Borrower-Side Representations

  • Led representation of large agribusiness client on $500MM refinancing of its commercial loans and interest rate swaps into the farm credit system. The refinancing represented significant cost savings to the client and provided relief from various loan covenants that gave the client substantially more flexibility in its business and joint venture efforts.
  • Assisted multi-state cannabis operator to refinance its $55 million credit facility.
  • Assisted Kansas private college in obtaining U.S. Department of Agriculture (USDA) loan to refinance construction loan secured by college’s real estate on parity basis with outstanding public debt.
  • Assisted a multi-state cannabis operator to obtain secured credit facility and issued related state legal opinions.
  • Assisted numerous cannabis operators obtain unsecured financings.

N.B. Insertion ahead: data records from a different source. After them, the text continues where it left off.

# Teichoic acid biosynthesis - Chromobacterium sp. ATCC 53434
KEGG pathway chro00552
Organism: Chromobacterium sp. ATCC 53434 (Prokaryotes > Bacteria > Betaproteobacteria > Chromobacterium)
Class: Metabolism > Glycan biosynthesis and metabolism

## Reactions
  di-trans,poly-cis-Undecaprenyl diphosphate => di-trans,poly-cis-Undecaprenyl phosphate. di-trans,poly-cis-Undecaprenyl diphosphate + H2O <=> di-trans,poly-cis-Undecaprenyl phosphate + Orthophosphate (R05627, EC 3.6.1.27). Catalysed by undecaprenyl-diphosphatase: CXB49_12740, CXB49_15685; undecaprenyl-diphosphatase: CXB49_03660, CXB49_13230.
  UDP-N-acetyl-alpha-D-glucosamine => UDP-2-acetamido-4-dehydro-2,6-dideoxyglucose. UDP-N-acetyl-alpha-D-glucosamine <=> UDP-2-acetamido-4-dehydro-2,6-dideoxyglucose + H2O (R10266, EC 4.2.1.135). Catalysed by UDP-N-acetylglucosamine 4,6-dehydratase: CXB49_18510.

Distressed-Debt and Insolvency-Related Representations

  • Represented wholesale grocer as a secured lender and vendor in a Midwest based bankruptcy where the wholesale grocer acquired ownership of approximately 44 stores through a sale approved in the Chapter 11 plan.
  • Obtained $3 million judgment and foreclosed multiple parcels of agricultural land in two separate Kansas counties.
  • Represented lender in successful staggered liquidation of herd of cattle worth more than $1 million.
  • Coordinated successful multi-state foreclosure action for agricultural properties worth approximately $1 million in Kansas and Oklahoma.
  • Represented large national bank as a defrauded lender in the George Young bankruptcy proceedings in Kansas City, Mo. Young perpetrated what was at the time the single largest cattle fraud scheme ever in the United States. Led negotiations for the defrauded investor group and its lenders and was instrumental in forging a global settlement with more than 50 stakeholders, resulting in a distribution and recovery for all creditors.
  • Defended national meat processor from claims seeking over $10 million in alleged preferential transfers ultimately settling the four matters for $100,000.
  • In matter of first impression in Delaware Bankruptcy Court, obtained ruling holding that a food processing client could offset its $2.6 million administrative expense claim against alleged preference liability.